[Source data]
☆ ☆ ☆ ☆

Reductive citrate cycle (Arnon-Buchanan cycle) (module M00173, partly present)
Step 1: Acetyl-CoA <=> Pyruvate. Reaction R01196 or R10866. No gene of this genome is placed on this step.
Step 2: Pyruvate <=> Phosphoenolpyruvate. Reaction R00199 or R00206. No gene of this genome is placed on this step.
Step 3: Phosphoenolpyruvate <=> Oxaloacetate. Reaction R00345. No gene of this genome is placed on this step.
Alternative to steps 2-3: Pyruvate <=> Oxaloacetate. ATP + Pyruvate + HCO3- <=> ADP + Orthophosphate + Oxaloacetate (R00344, EC 6.4.1.1). Catalysed by pyruvate carboxylase: BBH88_09035.
Step 4: Oxaloacetate <=> (S)-Malate. (S)-Malate + NAD+ <=> Oxaloacetate + NADH + H+ (R00342, EC 1.1.1.37). Catalysed by malate dehydrogenase: BBH88_14340.
Step 5: (S)-Malate <=> Fumarate. (S)-Malate <=> Fumarate + H2O (R01082, EC 4.2.1.2). Catalysed by fumarate hydratase, class II: BBH88_00765.
Step 6: Fumarate <=> Succinate. Quinone + Succinate <=> Hydroquinone + Fumarate (R02164, EC 1.3.5.1). Catalysed by succinate dehydrogenase flavoprotein subunit: BBH88_14090; succinate dehydrogenase iron-sulfur subunit: BBH88_10580, BBH88_14085; succinate dehydrogenase cytochrome b subunit: BBH88_14095.
Step 7: Succinate <=> Succinyl-CoA. ATP + Succinate + CoA <=> ADP + Orthophosphate + Succinyl-CoA (R00405, EC 6.2.1.5). Catalysed by succinyl-CoA synthetase alpha subunit: BBH88_09575; succinyl-CoA synthetase beta subunit: BBH88_09570.
Step 8: Succinyl-CoA <=> 2-Oxoglutarate. Reaction R01197. No gene of this genome is placed on this step.
Step 9: 2-Oxoglutarate <=> Isocitrate. Isocitrate + NADP+ <=> 2-Oxoglutarate + CO2 + NADPH + H+ (R00267, EC 1.1.1.42). Catalysed by isocitrate dehydrogenase: BBH88_14345.
Step 10: Isocitrate <=> cis-Aconitate. Isocitrate <=> cis-Aconitate + H2O (R01900, EC 4.2.1.3). Catalysed by aconitate hydratase A / 2-methylisocitrate dehydratase: BBH88_12750.
Step 11: cis-Aconitate <=> Citrate. Citrate <=> cis-Aconitate + H2O (R01325, EC 4.2.1.3). Catalysed by aconitate hydratase A / 2-methylisocitrate dehydratase: BBH88_12750.
Step 12: Citrate <=> (3S)-Citryl-CoA. Reaction R01322. No gene of this genome is placed on this step.
Step 13: (3S)-Citryl-CoA <=> Oxaloacetate + Acetyl-CoA. Reaction R00354. No gene of this genome is placed on this step.

Semi-phosphorylative Entner-Doudoroff pathway, gluconate => glycerate-3P (module M00308, partly present)
Step 1: D-Gluconic acid <=> 2-Dehydro-3-deoxy-D-gluconate. Reaction R01538. No gene of this genome is placed on this step.
Step 2: 2-Dehydro-3-deoxy-D-gluconate <=> 2-Dehydro-3-deoxy-6-phospho-D-gluconate. ATP + 2-Dehydro-3-deoxy-D-gluconate <=> ADP + 2-Dehydro-3-deoxy-6-phospho-D-gluconate (R01541, EC 2.7.1.45). Catalysed by 2-dehydro-3-deoxygluconokinase: BBH88_12275, BBH88_17490.
Step 3: 2-Dehydro-3-deoxy-6-phospho-D-gluconate <=> D-Glyceraldehyde 3-phosphate + Pyruvate (R05605, EC 4.1.2.14). Catalysed by 2-dehydro-3-deoxyphosphogluconate aldolase / (4S)-4-hydroxy-2-oxoglutarate aldolase: BBH88_12270, BBH88_17485.
Step 4: D-Glyceraldehyde 3-phosphate <=> 3-Phospho-D-glyceroyl phosphate. Reaction R01061 (BBH88_15525, BBH88_14290), as in step 3 of module M00165. Alternatively: Reaction R01063 (BBH88_14290), as in step 3 of module M00165.
Step 5: 3-Phospho-D-glyceroyl phosphate <=> 3-Phospho-D-glycerate. Reaction R01512 (BBH88_15520), as in step 2 of module M00165.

☆ ☆ ☆ ☆

#### AIM OF THE TASK
For this exercise, copy every line of the data that holds "methylisocitrate".

#### EXPECTED OUTPUT
Step 10: Isocitrate <=> cis-Aconitate. Isocitrate <=> cis-Aconitate + H2O (R01900, EC 4.2.1.3). Catalysed by aconitate hydratase A / 2-methylisocitrate dehydratase: BBH88_12750.
Step 11: cis-Aconitate <=> Citrate. Citrate <=> cis-Aconitate + H2O (R01325, EC 4.2.1.3). Catalysed by aconitate hydratase A / 2-methylisocitrate dehydratase: BBH88_12750.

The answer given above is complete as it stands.